Iranian Jews have become major players in the economic, social and political lives of Angelenos, and comprise one of the most well-established immigrant communities in Los Angeles. While life is notably better here, anti-Semitism persists. Last December, Nessah Synagogue, the largest of its kind for Persian exiles, was vandalized on Shabbat, our day of rest.

Hate crimes against Jews have risen 71% since 2016 in this state, and Jews continue to be the primary targets of religiously motivated hate crimes in California. Eighty-eight percent of Jews polled in a groundbreaking American Jewish Committee (AJC) survey see anti-Semitism as a problem in the United States today.

Laudably, the purpose of the California Ethnic Studies model curriculum is to empower students to learn about and combat racism and discrimination. The introductory chapter explains, “In the pursuit of justice and equality, ethnic studies should help students comprehend the various manifestations of racism and other forms of ethnic bigotry, discrimination, and marginalization.”

The model curriculum focuses on four core groups: African American; Chicana/o and Latina/o; Native American and Indigenous; and Asian Americans. The “broadly defined umbrella of Asian studies” includes Hmong, Chinese, Filipino and Arab Americans — but Japanese, Koreans, and Hindu and Sikh Indians are left out.

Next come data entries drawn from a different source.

MNXR197732: RXN0-6511.c

Reaction: 2-oxepin-2(3H)-ylideneacetyl-CoA (MNXM1371492) + NADP(+) (MNXM5) + 2 H2O (WATER) = 2 H(+) (MNXM1) + 3-oxo-5,6-didehydrosuberyl-CoA (MNXM735195) + NADPH (MNXM738702)
Mass and charge balanced.
Compounds:
- 2-oxepin-2(3H)-ylideneacetyl-CoA (MNXM1371492; chebi:63252), C29H38N7O18P3S, charge -4, SMILES CC(C)(COP(=O)([O-])OP(=O)([O-])OC[C@H]1O[C@@H](N2C=NC3=C2N=CN=C3N)[C@H](O)[C@@H]1OP(=O)([O-])[O-])[C@@H](O)C(=O)NCCC(=O)NCCSC(=O)/C=C1/CC=CC=CO1
- NADP(+) (MNXM5; chebi:58349), C21H25N7O17P3, charge -3, SMILES NC(=O)C1=CC=C[N+]([C@@H]2O[C@H](COP(=O)([O-])OP(=O)([O-])OC[C@H]3O[C@@H](N4C=NC5=C4N=CN=C5N)[C@H](OP(=O)([O-])[O-])[C@@H]3O)[C@@H](O)[C@H]2O)=C1
- H2O (WATER; mnx:WATER), H2O, charge 0, SMILES [H]O[H]
- H(+) (MNXM1; mnx:PROTON), H, charge 1, SMILES [H+]
- 3-oxo-5,6-didehydrosuberyl-CoA (MNXM735195; chebi:63255), C29H39N7O20P3S, charge -5, SMILES CC(C)(COP(=O)([O-])OP(=O)([O-])OC[C@H]1O[C@@H](N2C=NC3=C2N=CN=C3N)[C@H](O)[C@@H]1OP(=O)([O-])[O-])[C@@H](O)C(=O)NCCC(=O)NCCSC(=O)CC(=O)CC=CCC(=O)[O-]
- NADPH (MNXM738702; chebi:57783), C21H26N7O17P3, charge -4, SMILES NC(=O)C1=CN([C@@H]2O[C@H](COP(=O)([O-])OP(=O)([O-])OC[C@H]3O[C@@H](N4C=NC5=C4N=CN=C5N)[C@H](OP(=O)([O-])[O-])[C@@H]3O)[C@@H](O)[C@H]2O)C=CC1
EC numbers: 1.17.1.-

The same reaction in each source database:
- Rhea 34875: 2-oxepin-2(3H)-ylideneacetyl-CoA + NADP(+) + 2 H2O = 3-oxo-5,6-didehydrosuberyl-CoA + NADPH + 2 H(+)
- ModelSEED rxn26414 (RXN0-6511.c): 2 H2O + NADP + 2-Oxepin-2(3H)-ylideneacetyl-CoA = NADPH + 2 H+ + 3-Oxo-5,6-dehydrosuberyl-CoA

Although the revised draft curriculum directs that the Asian section of ethnic studies courses include “the unique experiences of Arabs and other Middle Easterners,” it still ignores Iranian religious communities — Jews, Christians, Zoroastrians and Bahais — integral to the Los Angeles population. Leaving our histories and our voices out of the curriculum not only is ahistorical and faulty scholarship, it projects a revisionist and an Arab Muslim-centric understanding of a diverse region.

I now teach courses and write books on Iranian Jews and Jews from the Middle East. My courses and others offered on religious minorities in the Middle East are highly attended and celebrated because for the first time in California, a wider range of Middle Eastern students are learning about their own histories, their cultures and their traditions. They are seeing themselves represented in their college curriculum.

The California State Board of Education must do the same for high school students. The law that mandated the creation of a California ethnic studies model curriculum — AB 2016 — stated the objective of “preparing pupils to be global citizens with an appreciation for the contributions of multiple cultures.” My community, and all California students, deserve a more nuanced, inclusive and demographically accurate portrayal of our ethnically diverse state.

Saba Soomekh is the associate director of American Jewish Committee (AJC) Los Angeles, and a lecturer at the Academy of Jewish Religion-CA. She is the author of “From the Shahs to Los Angeles: Three Generations of Iranian Jewish Women Between Religion and Culture.”